Buyers are seeing opportunity in the desirable Greenwich market that many once thought was unreachable.

Rob Pajer, one of Ward’s clients who closed a month ago on a three-bedroom home on Field Road in Riverside for $1.1 million, said he and his wife were pleasantly surprised by the number of houses that were available.

Pajer, his wife and two young children are moving from a house in Somerset County, N.J. they bought in 2002, and Pajer said he never thought they could afford living here.

“We were going to go for the gold standard, which is Greenwich,” said Pajer, 49. “We wanted to land somewhere we were going to stay.”

Pruner sees this attitude as the reason why the Greenwich market won’t be in free-fall for long.

“Greenwich is still Greenwich and people are still going to want to live here,” Pruner said. “When we are able to focus back on why people buy Greenwich, then I think you’ll see the transactions go up.”

Russ Pruner is right – there are contracts in the works (I have one of them) and sales are happening. And as Mr. Pajer from New Jersey demonstrates, there are still out-of-town buyers willing to support old -style prices. So that’s good; but I’d like to point out that I didn’t use the term “free fall” to describe our current market, Russ Pruner did. His mind must have been twiseted by this blog.

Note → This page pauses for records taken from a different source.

Cobalamin biosynthesis, anaerobic, uroporphyrinogen III => sirohydrochlorin => cobyrinate a,c-diamide (module M00924, partly present):
1. Uroporphyrinogen III => Precorrin 2. 2 S-Adenosyl-L-methionine + Uroporphyrinogen III <=> 2 S-Adenosyl-L-homocysteine + Precorrin 2 (R03194, EC 2.1.1.107). Catalysed by uroporphyrin-III C-methyltransferase: cobA (FAZ95_04785), cobA (FAZ95_30870); uroporphyrinogen III methyltransferase / synthase: hemDX.
2. Precorrin 2 => Sirohydrochlorin. Reaction R03947. No gene of this genome is placed on this step.
3. Sirohydrochlorin => Cobalt-sirohydrochlorin. Sirohydrochlorin + Cobalt ion <=> Cobalt-sirohydrochlorin + 2 H+ (R05807, EC 4.99.1.3). Catalysed by sirohydrochlorin cobaltochelatase: FAZ95_04790.
4. Cobalt-sirohydrochlorin => Cobalt-factor III. Cobalt-sirohydrochlorin + S-Adenosyl-L-methionine <=> Cobalt-factor III + S-Adenosyl-L-homocysteine (R05808, EC 2.1.1.151). Catalysed by precorrin-2/cobalt-factor-2 C20-methyltransferase: FAZ95_24640.
5. Cobalt-factor III => Cobalt-precorrin 4. S-Adenosyl-L-methionine + Cobalt-factor III + Reduced acceptor <=> S-Adenosyl-L-homocysteine + Cobalt-precorrin 4 + Acceptor (R11580, EC 2.1.1.272). Catalysed by cobalt-precorrin 5A hydrolase / cobalt-factor III methyltransferase / precorrin-3B C17-methyltransferase: cobJ (FAZ95_24635).
6. Cobalt-precorrin 4 => Cobalt-precorrin 5A. Cobalt-precorrin 4 + S-Adenosyl-L-methionine <=> Cobalt-precorrin 5A + S-Adenosyl-L-homocysteine (R05810, EC 2.1.1.271). Catalysed by precorrin-4/cobalt-precorrin-4 C11-methyltransferase: cobM (FAZ95_24670).
7. Cobalt-precorrin 5A => Cobalt-precorrin 5B. Cobalt-precorrin 5A + H2O <=> Cobalt-precorrin 5B + Acetaldehyde (R07772, EC 3.7.1.12). Catalysed by cobalt-precorrin 5A hydrolase: FAZ95_24495; cobalt-precorrin 5A hydrolase / cobalt-factor III methyltransferase / precorrin-3B C17-methyltransferase: cobJ.
8. Cobalt-precorrin 5B => Cobalt-precorrin 6. Cobalt-precorrin 5B + S-Adenosyl-L-methionine <=> Cobalt-precorrin 6 + S-Adenosyl-L-homocysteine (R07773, EC 2.1.1.195). Catalysed by cobalt-precorrin-5B (C1)-methyltransferase: FAZ95_24660.
9. Cobalt-precorrin 6 => Cobalt-dihydro-precorrin 6. Cobalt-precorrin 6 + NADH + H+ <=> Cobalt-dihydro-precorrin 6 + NAD+ (R05812, EC 1.3.1.106). Catalysed by precorrin-6A/cobalt-precorrin-6A reductase: FAZ95_24665.
10. Cobalt-dihydro-precorrin 6 => Cobalt-precorrin 7. Cobalt-dihydro-precorrin 6 + S-Adenosyl-L-methionine <=> Cobalt-precorrin 7 + S-Adenosyl-L-homocysteine + CO2 (R07774, EC 2.1.1.196). Catalysed by precorrin-6B C5,15-methyltransferase / cobalt-precorrin-6B C5,C15-methyltransferase: cbiE (FAZ95_24655).
11. Cobalt-precorrin 7 => Cobalt-precorrin 8. Cobalt-precorrin 7 + S-Adenosyl-L-methionine <=> Cobalt-precorrin 8 + S-Adenosyl-L-homocysteine (R07775, EC 2.1.1.289). Catalysed by precorrin-6B C5,15-methyltransferase / cobalt-precorrin-6B C5,C15-methyltransferase: cbiE.
12. Cobalt-precorrin 8 <=> Cobyrinate (R05814, EC 5.4.99.60). Catalysed by precorrin-8X/cobalt-precorrin-8 methylmutase: FAZ95_24645.
13. Cobyrinate => Cob(II)yrinate a,c diamide. Cobyrinate + 2 L-Glutamine + 2 ATP + 2 H2O <=> Cob(II)yrinate a,c diamide + 2 L-Glutamate + 2 ADP + 2 Orthophosphate (R05815, EC 6.3.5.11). Catalysed by cobyrinic acid a,c-diamide synthase: FAZ95_24485.

Cobalamin biosynthesis, aerobic, uroporphyrinogen III => precorrin 2 => cobyrinate a,c-diamide (module M00925, partly present):
1. Uroporphyrinogen III => Precorrin 2. Reaction R03194 (cobA, hemDX), as in step 1 of module M00924.
2. Precorrin 2 => Precorrin 3A. S-Adenosyl-L-methionine + Precorrin 2 <=> S-Adenosyl-L-homocysteine + Precorrin 3A + H+ (R03948, EC 2.1.1.130). Catalysed by precorrin-2/cobalt-factor-2 C20-methyltransferase: FAZ95_24640.
3. Precorrin 3A => Precorrin 3B. Precorrin 3A + Oxygen + NADH + H+ <=> Precorrin 3B + NAD+ + H2O (R05217, EC 1.14.13.83). Catalysed by precorrin-3B synthase: cobG (FAZ95_24650).
4. Precorrin 3B => Precorrin 4. S-Adenosyl-L-methionine + Precorrin 3B <=> S-Adenosyl-L-homocysteine + Precorrin 4 (R05180, EC 2.1.1.131). Catalysed by cobalt-precorrin 5A hydrolase / cobalt-factor III methyltransferase / precorrin-3B C17-methyltransferase: cobJ.
5. Precorrin 4 => Precorrin 5. S-Adenosyl-L-methionine + Precorrin 4 <=> S-Adenosyl-L-homocysteine + Precorrin 5 (R05181, EC 2.1.1.133). Catalysed by precorrin-4/cobalt-precorrin-4 C11-methyltransferase: cobM.
6. Precorrin 5 => Precorrin 6X. Reaction R05219. No gene of this genome is placed on this step.
7. Precorrin 6X => Precorrin 6Y. Precorrin 6Y + NADP+ <=> Precorrin 6X + NADPH + H+ (R05150, EC 1.3.1.54). Catalysed by precorrin-6A/cobalt-precorrin-6A reductase: FAZ95_24665.
8. Precorrin 6Y => Precorrin 8X. 2 S-Adenosyl-L-methionine + Precorrin 6Y <=> 2 S-Adenosyl-L-homocysteine + Precorrin 8X + CO2 (R05149, EC 2.1.1.132). Catalysed by precorrin-6B C5,15-methyltransferase / cobalt-precorrin-6B C5,C15-methyltransferase: cbiE.
9. Precorrin 8X <=> Hydrogenobyrinate (R05177, EC 5.4.99.61). Catalysed by precorrin-8X/cobalt-precorrin-8 methylmutase: FAZ95_24645.
10. Hydrogenobyrinate => Hydrogenobyrinate a,c diamide. Hydrogenobyrinate + 2 L-Glutamine + 2 ATP + 2 H2O <=> Hydrogenobyrinate a,c diamide + 2 Orthophosphate + 2 L-Glutamate + 2 ADP (R05224, EC 6.3.5.9). Catalysed by cobyrinic acid a,c-diamide synthase: FAZ95_24485.
11. Hydrogenobyrinate a,c diamide => Cob(II)yrinate a,c diamide. Hydrogenobyrinate a,c diamide + Cobalt ion + ATP + H2O <=> Cob(II)yrinate a,c diamide + Orthophosphate + ADP + H+ (R05227, EC 6.6.1.2). Catalysed by cobaltochelatase CobN: cobN (FAZ95_24520); cobaltochelatase CobS: FAZ95_11760; cobaltochelatase CobT: FAZ95_11755.

Further reactions:
Coproporphyrin III => Fe-coproporphyrin III. Fe-coproporphyrin III + 2 H+ <=> Coproporphyrin III + Fe2+ (R11329, EC 4.99.1.9). Catalysed by protoporphyrin/coproporphyrin ferrochelatase: FAZ95_18435.
Cob(I)yrinate a,c diamide => Adenosyl cobyrinate a,c diamide. Cob(I)yrinate a,c diamide + ATP <=> Adenosyl cobyrinate a,c diamide + Triphosphate (R05220, EC 2.5.1.17). Catalysed by cob(I)alamin adenosyltransferase: FAZ95_18480; cob(I)alamin adenosyltransferase: cobO.
Uroporphyrinogen I => Coproporphyrinogen I. Uroporphyrinogen I <=> Coproporphyrinogen I + 4 CO2 (R04972, EC 4.1.1.37). Catalysed by uroporphyrinogen decarboxylase: FAZ95_21505.
Protoporphyrin => Magnesium protoporphyrin. ATP + Protoporphyrin + Magnesium cation + H2O <=> ADP + Orthophosphate + Magnesium protoporphyrin + 2 H+ (R03877, EC 6.6.1.1). Catalysed by magnesium chelatase subunit I: FAZ95_24525.
Fe2+ => Fe3+. Oxygen + 4 Fe2+ + 4 H+ <=> 4 Fe3+ + 2 H2O (R00078, EC 1.16.3.1). Catalysed by bacterioferritin: bfr (FAZ95_06330).
Heme => Heme O. Heme + H2O + trans,trans-Farnesyl diphosphate <=> Heme O + Diphosphate (R07411, EC 2.5.1.141). Catalysed by heme o synthase: FAZ95_02245.
Heme O => Heme A. Heme O + H2O + 2 Acceptor <=> Heme A + 2 Reduced acceptor (R07412, EC 1.17.99.9). Catalysed by heme a synthase: FAZ95_02240.
Heme => Biliverdin-IX-delta + Fe2+. Heme + 3 Reduced acceptor + 3 Oxygen <=> Biliverdin-IX-delta + CO + Fe2+ + 3 Acceptor + 3 H2O (R11816, EC 1.14.99.58). Catalysed by heme oxygenase (biliverdin-IX-beta and delta-forming): FAZ95_00785.
Heme => Biliverdin-IX-beta + Fe2+. Heme + 3 Reduced acceptor + 3 Oxygen <=> Biliverdin-IX-beta + CO + Fe2+ + 3 Acceptor + 3 H2O (R11817, EC 1.14.99.58). Catalysed by heme oxygenase (biliverdin-IX-beta and delta-forming): FAZ95_00785.
Cob(I)alamin => Cobamide coenzyme. ATP + Cob(I)alamin <=> Triphosphate + Cobamide coenzyme (R01492, EC 2.5.1.17). Catalysed by cob(I)alamin adenosyltransferase: FAZ95_18480; cob(I)alamin adenosyltransferase: cobO.
Cobinamide => Adenosyl cobinamide. ATP + Cobinamide <=> Triphosphate + Adenosyl cobinamide (R07268, EC 2.5.1.17). Catalysed by cob(I)alamin adenosyltransferase: FAZ95_18480; cob(I)alamin adenosyltransferase: cobO.

Compounds on the map:
L-Glutamate; Heme; Glycine; L-Threonine; Cobamide coenzyme; 5-Aminolevulinate; Bilirubin; Biliverdin; Cytochrome c; Cob(II)alamin; Siroheme; Cob(I)alamin; Porphobilinogen; Aquacob(III)alamin; Hydroxymethylbilane; Uroporphyrinogen III; Protoporphyrinogen IX; Hemoglobin; Chlorophyllide; Protoporphyrin; Precorrin 2; Uroporphyrin III; 4,5-Dioxopentanoate; Cyanocobalamin; Protochlorophyllide; L-Glutamyl-tRNA(Glu); Transferrin[Fe(II)]2; Dimethylbenzimidazole; Transferrin[Fe(III)]2; (R)-1-Aminopropan-2-ol; Coproporphyrinogen III; Aminoimidazole ribotide; Magnesium protoporphyrin; (S)-4-Amino-5-oxopentanoate; D-1-Aminopropan-2-ol O-phosphate; Magnesium protoporphyrin monomethyl ester; N1-(5-Phospho-alpha-D-ribosyl)-5,6-dimethylbenzimidazole; Chlorophyll a; Chlorophyll b; Uroporphyrinogen I; Uroporphyrin I; Coproporphyrinogen I; Coproporphyrin I; Coproporphyrin III; Precorrin 3A; Cobyrinate; Cobinamide; alpha-Ribazole; Coenzyme F430; Sirohydrochlorin; Apoferritin; Apotransferrin; Oxyhemoglobin; Myoglobin; Cytochrome a; Catalase; Peroxidase; (3Z)-Phycocyanobilin; Bilirubin beta-diglucuronide; L-Urobilinogen; I-Urobilinogen; D-Urobilinogen; L-Urobilin; Urobilin; D-Urobilin; Pheophytin a; Bacteriopheophytin; (3Z)-Phycoerythrobilin; (3Z)-Phytochromobilin; Precorrin 6Y; Precorrin 6X; Hydrogenobyrinate; Precorrin 3B; Precorrin 4; Precorrin 8X; Precorrin 5; Hydrogenobyrinate a,c diamide; Cob(II)yrinate a,c diamide; Cob(I)yrinate a,c diamide; Adenosyl cobyrinate a,c diamide; Adenosyl cobyrinate hexaamide; Adenosyl cobinamide; Adenosyl cobinamide phosphate; Adenosine-GDP-cobinamide; Bacteriochlorophyll a; Bacteriochlorophyll b; Cobalt-sirohydrochlorin; Cobalt-precorrin 4; Cobalt-precorrin 6; Cobalt-dihydro-precorrin 6; Cobalt-precorrin 8; 15,16-Dihydrobiliverdin; 13(1)-Hydroxy-magnesium-protoporphyrin IX 13-monomethyl ester; 13(1)-Oxo-magnesium-protoporphyrin IX 13-monomethyl ester; Divinylprotochlorophyllide; Divinyl chlorophyllide a; Divinylchlorophyll a; Zn-Bacteriochlorophyll a; L-Threonine O-3-phosphate; Fe2+; Fe3+; Heme A; Heme O; Cobalt-precorrin 5A; Cobalt-precorrin 5B; Cobalt-precorrin 7; 7(1)-Hydroxychlorophyllide a; Chlorophyllide b; Cobalt-factor III; Pheophorbide a; Red chlorophyll catabolite; Pyropheophorbide a; Primary fluorescent chlorophyll catabolite; 7(1)-Hydroxychlorophyll a; 3-Vinylbacteriochlorophyllide a; 3-Hydroxyethylbacteriochlorophyllide a; 3-Hydroxyethylchlorophyllide a; Bacteriochlorophyllide a; Bacteriochlorophyllide b; 8-Ethyl-12-methyl-3-vinylbacteriochlorophyllide d; Bacteriochlorophyllide d; Bacteriochlorophyllide c; Bacteriochlorophyll d; Bacteriochlorophyll c; Ferritin; 5-Oxo-delta-bilirubin; Geranylgeranyl bacteriochlorophyllide a; Fe-coproporphyrin III; 8,12-Diethyl-3-vinylbacteriochlorophyllide d; 12-Ethyl-8-propyl-3-vinylbacteriochlorophyllide d; 12-Ethyl-8-isobutyl-3-vinylbacteriochlorophyllide d; 8-Ethyl-12-methylbacteriochlorophyllide d; 8,12-Diethylbacteriochlorophyllide d; 12-Ethyl-8-propylbacteriochlorophyllide d; 12-Ethyl-8-isobutylbacteriochlorophyllide d; Geranylgeranyl bacteriochlorophyllide b; Nickel-sirohydrochlorin; Nickel-sirohydrochlorin a,c-diamide; 15,17(3)-Seco-F430-17(3)-acid; Bacteriochlorophyllide e; Biliverdin-IX-delta; Biliverdin-IX-beta; 5-Hydroxybenzimidazole; 12,18-Didecarboxysiroheme; Dihydro-heme d1; Heme d1; 5-Methoxybenzimidazole; 5-Methoxy-6-methylbenzimidazole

UPDATE:  Sales figures are a lagging indicator – contracts tell you what’s going on now. So I just checked activity through June 7th. We have 100 sales (sales that went to contract in 2009) and pending contracts this year. That compares to 199 in 2008, when the market had started the “Pruner Free Fall” and 329 in 2007, when we were all fat, happy and dumb. I don’t disagree with Russ that Greenwich is indeed a special place to live and will always attract people who want to live here, but I am more pessimistic than some of his colleagues about how soon the rebound will arrive. I continue to believe we are in the midst of a “re-set” mode and that, once we have completed that re-set, sales will resume. But not until then and when they do, they’ll occur at the new values, not 2007s.